К Ивану Яковлевичу подвели какого-то малыша лет четырех-пяти. Он начал было что-то лепетать, но вдруг горько, навзрыд расплакался и его немедленно увели. Как потом выяснилось, у этого пацаненка совсем недавно на фронте убили отца и его маленькое сердчишко не выдержало вида изувеченных взрослых дядей - ровесников его папки...
За два дня до намеченного урока с рассказом о войне Вера Максимовна подошла к Вите Пантелееву, чтобы узнать - придет ли его прадедушка на урок? Оказалось, что у Ивана Яковлевича заболело сердце и его положили в больницу.
Тотчас после уроков она накупила на рынке разных сладостей и фруктов, истратив на это значительную часть своей мизерной зарплаты и поспешила к больному. После недолгих переговоров с лечащим врачом ее допустили в палату.
Иван Яковлевич лежал под капельницей, с ним сидела мама Вити. Она недобро глянула на учительницу, но Иван Яковлевич попросил ее:
- Оленька, погуляй, пожалуйста. Нам с Верой Максимовной надо поболтать.
Та молча встала и вышла, пробормотав:
- Один раз уже поговорили...
Оставшись наедине с больным, Вера Максимовна присела на стул возле постели больного и... заплакала.
- Простите меня, дуру, я не подумала, что воспоминания обернутся вот так, - сквозь слёзы проговорила она.
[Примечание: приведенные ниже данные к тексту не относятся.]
KBase model GCF_000982715.1: Glycolysis / Gluconeogenesis
Organism: Rhodococcus aetherivorans
19 reactions and 65 genes.
The model file names no subsystems; reactions are grouped by the subsystem or pathway that their identifiers have in BiGG, VMH, KEGG or MetaCyc.

- Oxaloacetate + GTP -> CO2 + GDP + Phosphoenolpyruvate in the cytosol. GTP:oxaloacetate carboxy-lyase (adding GTP;phosphoenolpyruvate-forming) (EC 4.1.1.32), encoded by AAT18_RS22500.
- ATP + Pyruvate <-> ADP + Phosphoenolpyruvate + H+ in the cytosol. ATP:pyruvate 2-O-phosphotransferase (EC 2.7.1.40), encoded by AAT18_RS03720 and AAT18_RS14780.
- 2-Phospho-D-glycerate <-> H2O + Phosphoenolpyruvate in the cytosol. 2-phospho-D-glycerate hydro-lyase (phosphoenolpyruvate-forming) (EC 4.2.1.11), encoded by AAT18_RS07560.
- NAD + L-Lactate <-> NADH + Pyruvate + H+ in the cytosol. (S)-Lactate:NAD+ oxidoreductase (EC 1.1.1.27), encoded by AAT18_RS12305.
- Pyruvate + TPP + H+ -> CO2 + 2-Hydroxyethyl-ThPP in the cytosol. pyruvate:thiamin diphosphate acetaldehydetransferase (decarboxylating) (EC 1.2.4.1, 2.2.1.6, 4.1.1.1), encoded by (AAT18_RS02050 and AAT18_RS16310 and AAT18_RS16315) or AAT18_RS15795 or (AAT18_RS09935 and AAT18_RS09940).
- Lipoamide + 2-Hydroxyethyl-ThPP <-> TPP + S-Acetyldihydrolipoamide in the cytosol. 2-(alpha-Hydroxyethyl)thiamine diphosphate:lipoamide (EC 1.2.4.1), encoded by AAT18_RS15795 or (AAT18_RS09935 and AAT18_RS09940).
- Acetyl-CoA + Dihydrolipoamide <-> CoA + S-Acetyldihydrolipoamide in the cytosol. acetyl-CoA:enzyme N6-(dihydrolipoyl)lysine S-acetyltransferase (EC 2.3.1.12), encoded by AAT18_RS22130 or AAT18_RS14735.
- 2-Phospho-D-glycerate <-> 3-Phosphoglycerate in the cytosol. 2-Phospho-D-glycerate 2,3-phosphomutase (EC 5.4.2.1, 5.4.2.11, 5.4.2.12), encoded by AAT18_RS19325.
- ATP + 3-Phosphoglycerate <-> ADP + 1,3-Bisphospho-D-glycerate in the cytosol. ATP:3-phospho-D-glycerate 1-phosphotransferase (EC 2.7.2.3), encoded by AAT18_RS13145.
- NAD + Phosphate + Glyceraldehyde3-phosphate <-> NADH + H+ + 1,3-Bisphospho-D-glycerate in the cytosol. D-Glyceraldehyde-3-phosphate:NAD+ oxidoreductase(phosphorylating) (EC 1.2.1.12, 1.2.1.59), encoded by AAT18_RS13140.
- H2O + 1,3-Bisphospho-D-glycerate -> Phosphate + H+ + 3-Phosphoglycerate in the cytosol. 3-Phospho-D-glyceroyl phosphate phosphohydrolase (EC 3.6.1.7), encoded by AAT18_RS11300.
- NADPH + H+ + 1,3-Bisphospho-D-glycerate -> NADP + Phosphate + Glyceraldehyde3-phosphate in the cytosol. D-Glyceraldehyde-3-phosphate:NADP+ oxidoreductase(phosphorylating) (EC 1.2.1.13, 1.2.1.59), encoded by AAT18_RS00650.
- Glyceraldehyde3-phosphate <-> Glycerone-phosphate in the cytosol. D-glyceraldehyde-3-phosphate aldose-ketose-isomerase (EC 5.3.1.1), encoded by AAT18_RS04335 or AAT18_RS13150.
- NAD + Ethanol <-> NADH + H+ + Acetaldehyde in the cytosol. Ethanol:NAD+ oxidoreductase (EC 1.1.1.1, 1.1.1.71), encoded by AAT18_RS03045 and AAT18_RS17620 and AAT18_RS23940 and AAT18_RS02510 and AAT18_RS18615 and AAT18_RS05780 and AAT18_RS07100 and AAT18_RS19690 and AAT18_RS00430 and AAT18_RS05950 and AAT18_RS18320 and AAT18_RS18590 and AAT18_RS02745 and AAT18_RS26290 and AAT18_RS09270 and AAT18_RS14145 and AAT18_RS26240 and AAT18_RS15835 and AAT18_RS24560.
- H2O + NAD + Acetaldehyde -> NADH + Acetate + 2 H+ in the cytosol. Acetaldehyde:NAD+ oxidoreductase (EC 1.2.1.3, 1.2.1.5), encoded by AAT18_RS00690 and AAT18_RS24730 and AAT18_RS00425 and AAT18_RS22180 and AAT18_RS22470 and AAT18_RS05520 and AAT18_RS09720 and AAT18_RS24525 and AAT18_RS18325 and AAT18_RS24710 and AAT18_RS05405 and AAT18_RS14390 and AAT18_RS05575 and AAT18_RS02325 and AAT18_RS18375 and AAT18_RS26210 and AAT18_RS00370 and AAT18_RS05630 and AAT18_RS02490 and AAT18_RS03040.
- ATP + CoA + Acetate <-> PPi + AMP + Acetyl-CoA + H+ in the cytosol. Acetate:CoA ligase (AMP-forming) (EC 6.2.1.1), encoded by AAT18_RS06265 and AAT18_RS14750 and AAT18_RS03225.
- Glucose-1-phosphate <-> D-glucose-6-phosphate in the cytosol. alpha-D-Glucose 1-phosphate 1,6-phosphomutase (EC 5.4.2.2, 5.4.2.5), encoded by AAT18_RS16730.
- D-glucose-6-phosphate <-> beta-D-Glucose 6-phosphate in the cytosol. alpha-D-Glucose 6-phosphate ketol-isomerase (EC 5.1.3.15, 5.3.1.9), encoded by AAT18_RS06725 and AAT18_RS24495.
- beta-D-Glucose 6-phosphate <-> D-fructose-6-phosphate in the cytosol. beta-D-Glucose 6-phosphate ketol-isomerase (EC 5.3.1.9), encoded by AAT18_RS06725 and AAT18_RS24495.

Genes: AAT18_RS15795, AAT18_RS09935, AAT18_RS09940, AAT18_RS03720, AAT18_RS14780, AAT18_RS13140, AAT18_RS00690, AAT18_RS24730, AAT18_RS00425, AAT18_RS22180, AAT18_RS22470, AAT18_RS05520, AAT18_RS09720, AAT18_RS24525, AAT18_RS18325, AAT18_RS24710, AAT18_RS05405, AAT18_RS14390, AAT18_RS05575, AAT18_RS02325, AAT18_RS18375, AAT18_RS26210, AAT18_RS00370, AAT18_RS05630, AAT18_RS02490, AAT18_RS03040, AAT18_RS22500, AAT18_RS06725, AAT18_RS24495, AAT18_RS12305, AAT18_RS04335, AAT18_RS13150, AAT18_RS22130, AAT18_RS14735, AAT18_RS13145, AAT18_RS19325, AAT18_RS11300, AAT18_RS03045, AAT18_RS17620, AAT18_RS23940, AAT18_RS02510, AAT18_RS18615, AAT18_RS05780, AAT18_RS07100, AAT18_RS19690, AAT18_RS00430, AAT18_RS05950, AAT18_RS18320, AAT18_RS18590, AAT18_RS02745, AAT18_RS26290, AAT18_RS09270, AAT18_RS14145, AAT18_RS26240, AAT18_RS15835, AAT18_RS24560, AAT18_RS02050, AAT18_RS16310, AAT18_RS16315, AAT18_RS07560, AAT18_RS06265, AAT18_RS14750, AAT18_RS03225, AAT18_RS00650, AAT18_RS16730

- Ну, что ты. дочка, перестань, - начал ее успокаивать старик. - Ты не виновата. Это война нас всех обожгла. Вот и ты, хоть и родилась значительно после войны, а и тебе досталось. Ты же сама рассказывала мне про дедушку и бабушку... Понимаешь, вот что еще обидно: с теми, с кем мне пришлось хоть немножко повоевать, я не имею никакой связи - не успели мы обменяться адресами. Да и живы ли они остались в этой мясорубке? Так что и фронтовых товарищей у меня не оказалось. Не с кем поделиться пережитым...
Вошедшая в палату медсестра прервала разговор - больному нужен покой...
От автора
Этот рассказ написан на основе встречи с единственным оставшимся в живых сталинградцев-окопников, защищавших завод "Красный Октябрь", с которым судьба свела меня в одном номере гостиницы Волгограда, куда этот одноногий инвалид в последний раз приехал на празднование годовщины окончания Сталинградской битвы. Себя автор вывел в образе малолетнего расплакавшегося малыша - это реальный факт из моей жизни.